EXERCISE: Repeat exactly the lines below that lie between the line with "Phosphomannomutase | D-Mannose" and the line with "isomerase: pgi (HPGAM_06025).", counting both of those lines as part of the answer.

Collected data:

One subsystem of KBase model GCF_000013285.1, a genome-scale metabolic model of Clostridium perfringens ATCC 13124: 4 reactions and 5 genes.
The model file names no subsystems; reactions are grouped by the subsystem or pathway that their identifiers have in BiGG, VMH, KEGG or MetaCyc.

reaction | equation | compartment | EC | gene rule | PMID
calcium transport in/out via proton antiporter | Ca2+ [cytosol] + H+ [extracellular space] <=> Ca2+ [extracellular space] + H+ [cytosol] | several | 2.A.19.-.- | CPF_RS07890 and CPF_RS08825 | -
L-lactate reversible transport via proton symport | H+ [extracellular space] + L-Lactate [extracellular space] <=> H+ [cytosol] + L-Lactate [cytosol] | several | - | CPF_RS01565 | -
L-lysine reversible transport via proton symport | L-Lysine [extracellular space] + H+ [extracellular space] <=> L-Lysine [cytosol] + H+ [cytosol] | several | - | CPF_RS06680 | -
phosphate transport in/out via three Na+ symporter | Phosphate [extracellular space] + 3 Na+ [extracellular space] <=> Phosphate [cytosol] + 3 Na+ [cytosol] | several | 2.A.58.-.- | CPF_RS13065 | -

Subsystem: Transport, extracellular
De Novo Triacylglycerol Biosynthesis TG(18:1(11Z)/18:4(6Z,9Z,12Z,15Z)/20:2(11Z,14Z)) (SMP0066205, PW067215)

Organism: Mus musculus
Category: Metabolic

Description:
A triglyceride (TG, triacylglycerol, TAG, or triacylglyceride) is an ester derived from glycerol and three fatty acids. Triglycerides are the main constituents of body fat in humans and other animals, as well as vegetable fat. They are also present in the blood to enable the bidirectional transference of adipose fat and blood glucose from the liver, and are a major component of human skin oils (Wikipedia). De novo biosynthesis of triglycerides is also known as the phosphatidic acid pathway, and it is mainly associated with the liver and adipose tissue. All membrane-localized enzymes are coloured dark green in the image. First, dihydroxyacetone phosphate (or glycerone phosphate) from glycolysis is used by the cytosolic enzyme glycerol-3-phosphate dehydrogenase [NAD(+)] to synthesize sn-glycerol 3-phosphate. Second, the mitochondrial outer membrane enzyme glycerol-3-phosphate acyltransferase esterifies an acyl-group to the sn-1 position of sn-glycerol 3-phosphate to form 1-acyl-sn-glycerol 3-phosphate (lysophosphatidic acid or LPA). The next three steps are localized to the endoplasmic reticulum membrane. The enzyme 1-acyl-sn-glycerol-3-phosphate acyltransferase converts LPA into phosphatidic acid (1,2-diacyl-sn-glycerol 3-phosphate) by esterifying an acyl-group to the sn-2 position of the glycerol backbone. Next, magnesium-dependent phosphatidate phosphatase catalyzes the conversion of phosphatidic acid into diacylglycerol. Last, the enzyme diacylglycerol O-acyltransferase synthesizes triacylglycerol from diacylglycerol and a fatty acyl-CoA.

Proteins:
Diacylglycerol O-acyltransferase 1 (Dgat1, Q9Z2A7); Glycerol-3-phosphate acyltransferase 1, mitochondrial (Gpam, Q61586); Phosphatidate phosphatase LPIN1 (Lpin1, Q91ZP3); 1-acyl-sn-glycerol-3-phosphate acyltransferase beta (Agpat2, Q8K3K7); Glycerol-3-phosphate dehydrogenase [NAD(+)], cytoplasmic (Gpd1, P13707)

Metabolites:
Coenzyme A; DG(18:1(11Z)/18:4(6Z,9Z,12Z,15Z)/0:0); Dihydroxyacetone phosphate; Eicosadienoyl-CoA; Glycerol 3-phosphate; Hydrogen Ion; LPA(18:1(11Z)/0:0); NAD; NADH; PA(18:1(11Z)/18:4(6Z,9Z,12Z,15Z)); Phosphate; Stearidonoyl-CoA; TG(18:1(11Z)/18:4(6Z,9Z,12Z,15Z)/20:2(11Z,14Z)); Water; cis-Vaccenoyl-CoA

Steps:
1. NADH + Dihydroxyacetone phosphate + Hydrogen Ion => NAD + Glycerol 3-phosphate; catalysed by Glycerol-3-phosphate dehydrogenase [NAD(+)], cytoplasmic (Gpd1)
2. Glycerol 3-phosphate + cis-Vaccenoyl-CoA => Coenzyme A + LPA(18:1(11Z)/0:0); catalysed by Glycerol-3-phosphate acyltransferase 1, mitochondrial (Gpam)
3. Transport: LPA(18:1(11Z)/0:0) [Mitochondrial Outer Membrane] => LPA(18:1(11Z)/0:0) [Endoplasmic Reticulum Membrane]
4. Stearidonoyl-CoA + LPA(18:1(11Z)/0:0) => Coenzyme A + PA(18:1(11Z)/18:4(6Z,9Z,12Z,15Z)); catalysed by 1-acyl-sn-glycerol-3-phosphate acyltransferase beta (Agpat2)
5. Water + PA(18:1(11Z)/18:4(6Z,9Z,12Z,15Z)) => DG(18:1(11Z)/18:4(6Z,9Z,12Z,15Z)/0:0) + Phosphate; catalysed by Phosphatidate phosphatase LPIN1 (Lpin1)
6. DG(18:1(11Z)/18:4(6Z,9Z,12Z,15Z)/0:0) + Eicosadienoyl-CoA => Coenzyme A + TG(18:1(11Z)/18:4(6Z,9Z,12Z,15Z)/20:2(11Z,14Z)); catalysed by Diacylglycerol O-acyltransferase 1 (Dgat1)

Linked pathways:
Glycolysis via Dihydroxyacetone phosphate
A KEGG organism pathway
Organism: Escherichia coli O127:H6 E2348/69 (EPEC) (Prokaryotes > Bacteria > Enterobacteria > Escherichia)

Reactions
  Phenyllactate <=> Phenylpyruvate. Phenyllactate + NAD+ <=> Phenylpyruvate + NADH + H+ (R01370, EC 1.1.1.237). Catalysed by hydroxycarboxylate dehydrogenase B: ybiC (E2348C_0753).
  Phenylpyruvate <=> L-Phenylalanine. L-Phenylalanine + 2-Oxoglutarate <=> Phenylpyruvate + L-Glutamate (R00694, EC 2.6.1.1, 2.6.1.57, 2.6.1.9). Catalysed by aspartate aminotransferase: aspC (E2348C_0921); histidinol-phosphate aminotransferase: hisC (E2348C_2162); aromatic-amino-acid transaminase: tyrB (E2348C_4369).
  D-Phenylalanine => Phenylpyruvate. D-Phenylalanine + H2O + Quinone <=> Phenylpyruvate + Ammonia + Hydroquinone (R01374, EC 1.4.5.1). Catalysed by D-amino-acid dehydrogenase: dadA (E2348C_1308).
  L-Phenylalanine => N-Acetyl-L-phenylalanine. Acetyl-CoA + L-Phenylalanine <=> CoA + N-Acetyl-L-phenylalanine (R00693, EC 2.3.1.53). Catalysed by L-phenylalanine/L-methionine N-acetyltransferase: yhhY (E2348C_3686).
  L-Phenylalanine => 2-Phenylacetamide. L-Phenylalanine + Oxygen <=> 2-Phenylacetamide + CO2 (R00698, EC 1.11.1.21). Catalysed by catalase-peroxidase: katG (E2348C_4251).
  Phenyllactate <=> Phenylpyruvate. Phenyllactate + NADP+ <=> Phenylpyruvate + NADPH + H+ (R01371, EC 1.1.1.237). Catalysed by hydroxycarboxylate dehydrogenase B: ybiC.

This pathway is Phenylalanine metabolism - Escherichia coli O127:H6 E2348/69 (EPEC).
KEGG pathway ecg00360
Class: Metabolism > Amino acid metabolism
--
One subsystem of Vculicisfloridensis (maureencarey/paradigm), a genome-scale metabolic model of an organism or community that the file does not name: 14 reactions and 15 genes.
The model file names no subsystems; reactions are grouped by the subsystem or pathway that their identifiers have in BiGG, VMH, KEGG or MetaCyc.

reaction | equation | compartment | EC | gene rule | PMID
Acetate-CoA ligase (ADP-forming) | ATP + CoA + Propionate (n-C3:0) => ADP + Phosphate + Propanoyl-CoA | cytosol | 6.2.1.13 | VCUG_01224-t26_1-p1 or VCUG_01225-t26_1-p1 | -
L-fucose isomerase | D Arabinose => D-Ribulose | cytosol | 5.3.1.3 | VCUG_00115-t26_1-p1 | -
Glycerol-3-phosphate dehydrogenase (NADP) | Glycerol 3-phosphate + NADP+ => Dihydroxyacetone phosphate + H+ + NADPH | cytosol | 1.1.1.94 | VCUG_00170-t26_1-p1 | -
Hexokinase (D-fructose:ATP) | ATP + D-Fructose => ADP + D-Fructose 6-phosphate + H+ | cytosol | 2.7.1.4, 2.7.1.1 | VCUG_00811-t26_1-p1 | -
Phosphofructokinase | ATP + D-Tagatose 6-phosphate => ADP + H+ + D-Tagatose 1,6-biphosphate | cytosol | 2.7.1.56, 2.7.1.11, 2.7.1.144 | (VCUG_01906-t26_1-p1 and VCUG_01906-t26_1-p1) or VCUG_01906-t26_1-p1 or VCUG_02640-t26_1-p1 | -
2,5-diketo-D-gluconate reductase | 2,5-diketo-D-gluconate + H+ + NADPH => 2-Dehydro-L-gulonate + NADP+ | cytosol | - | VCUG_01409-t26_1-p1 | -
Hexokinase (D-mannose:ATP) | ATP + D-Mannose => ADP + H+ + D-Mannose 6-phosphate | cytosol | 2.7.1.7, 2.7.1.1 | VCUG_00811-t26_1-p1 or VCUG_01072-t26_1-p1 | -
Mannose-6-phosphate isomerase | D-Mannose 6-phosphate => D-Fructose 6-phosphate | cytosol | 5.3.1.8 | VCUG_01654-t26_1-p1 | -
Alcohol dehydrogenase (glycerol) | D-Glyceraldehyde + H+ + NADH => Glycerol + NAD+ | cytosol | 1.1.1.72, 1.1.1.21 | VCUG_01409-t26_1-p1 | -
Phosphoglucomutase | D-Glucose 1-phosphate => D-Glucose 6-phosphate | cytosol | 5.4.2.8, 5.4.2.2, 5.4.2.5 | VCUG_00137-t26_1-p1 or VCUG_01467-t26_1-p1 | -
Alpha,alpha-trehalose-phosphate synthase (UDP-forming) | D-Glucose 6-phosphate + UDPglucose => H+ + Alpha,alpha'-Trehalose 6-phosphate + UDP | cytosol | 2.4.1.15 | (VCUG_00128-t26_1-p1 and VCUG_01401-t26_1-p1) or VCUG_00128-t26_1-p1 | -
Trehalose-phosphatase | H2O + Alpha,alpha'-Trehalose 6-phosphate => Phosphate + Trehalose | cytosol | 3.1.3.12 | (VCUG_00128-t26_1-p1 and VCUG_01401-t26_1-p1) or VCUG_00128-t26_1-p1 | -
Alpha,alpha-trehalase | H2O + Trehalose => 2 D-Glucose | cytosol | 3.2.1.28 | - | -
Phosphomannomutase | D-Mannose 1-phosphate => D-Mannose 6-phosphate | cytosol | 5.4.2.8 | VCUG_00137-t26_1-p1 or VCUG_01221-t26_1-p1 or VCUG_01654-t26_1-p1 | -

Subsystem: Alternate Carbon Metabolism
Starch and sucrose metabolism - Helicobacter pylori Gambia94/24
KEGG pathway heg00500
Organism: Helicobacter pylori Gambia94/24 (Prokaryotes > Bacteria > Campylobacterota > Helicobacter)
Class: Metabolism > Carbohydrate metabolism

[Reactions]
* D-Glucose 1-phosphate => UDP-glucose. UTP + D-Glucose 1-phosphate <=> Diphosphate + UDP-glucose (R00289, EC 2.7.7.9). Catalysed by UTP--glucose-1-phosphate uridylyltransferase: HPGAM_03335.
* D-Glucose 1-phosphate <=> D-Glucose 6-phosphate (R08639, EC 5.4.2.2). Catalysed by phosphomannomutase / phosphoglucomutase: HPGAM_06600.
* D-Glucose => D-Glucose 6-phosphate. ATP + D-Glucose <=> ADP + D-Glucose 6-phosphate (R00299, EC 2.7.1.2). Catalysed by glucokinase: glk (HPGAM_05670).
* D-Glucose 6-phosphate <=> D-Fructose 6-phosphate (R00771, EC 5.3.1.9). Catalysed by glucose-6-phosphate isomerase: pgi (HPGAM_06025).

THE COMPLETED TASK:
Phosphomannomutase | D-Mannose 1-phosphate => D-Mannose 6-phosphate | cytosol | 5.4.2.8 | VCUG_00137-t26_1-p1 or VCUG_01221-t26_1-p1 or VCUG_01654-t26_1-p1 | -

Subsystem: Alternate Carbon Metabolism
Starch and sucrose metabolism - Helicobacter pylori Gambia94/24
KEGG pathway heg00500
Organism: Helicobacter pylori Gambia94/24 (Prokaryotes > Bacteria > Campylobacterota > Helicobacter)
Class: Metabolism > Carbohydrate metabolism

[Reactions]
* D-Glucose 1-phosphate => UDP-glucose. UTP + D-Glucose 1-phosphate <=> Diphosphate + UDP-glucose (R00289, EC 2.7.7.9). Catalysed by UTP--glucose-1-phosphate uridylyltransferase: HPGAM_03335.
* D-Glucose 1-phosphate <=> D-Glucose 6-phosphate (R08639, EC 5.4.2.2). Catalysed by phosphomannomutase / phosphoglucomutase: HPGAM_06600.
* D-Glucose => D-Glucose 6-phosphate. ATP + D-Glucose <=> ADP + D-Glucose 6-phosphate (R00299, EC 2.7.1.2). Catalysed by glucokinase: glk (HPGAM_05670).
* D-Glucose 6-phosphate <=> D-Fructose 6-phosphate (R00771, EC 5.3.1.9). Catalysed by glucose-6-phosphate isomerase: pgi (HPGAM_06025).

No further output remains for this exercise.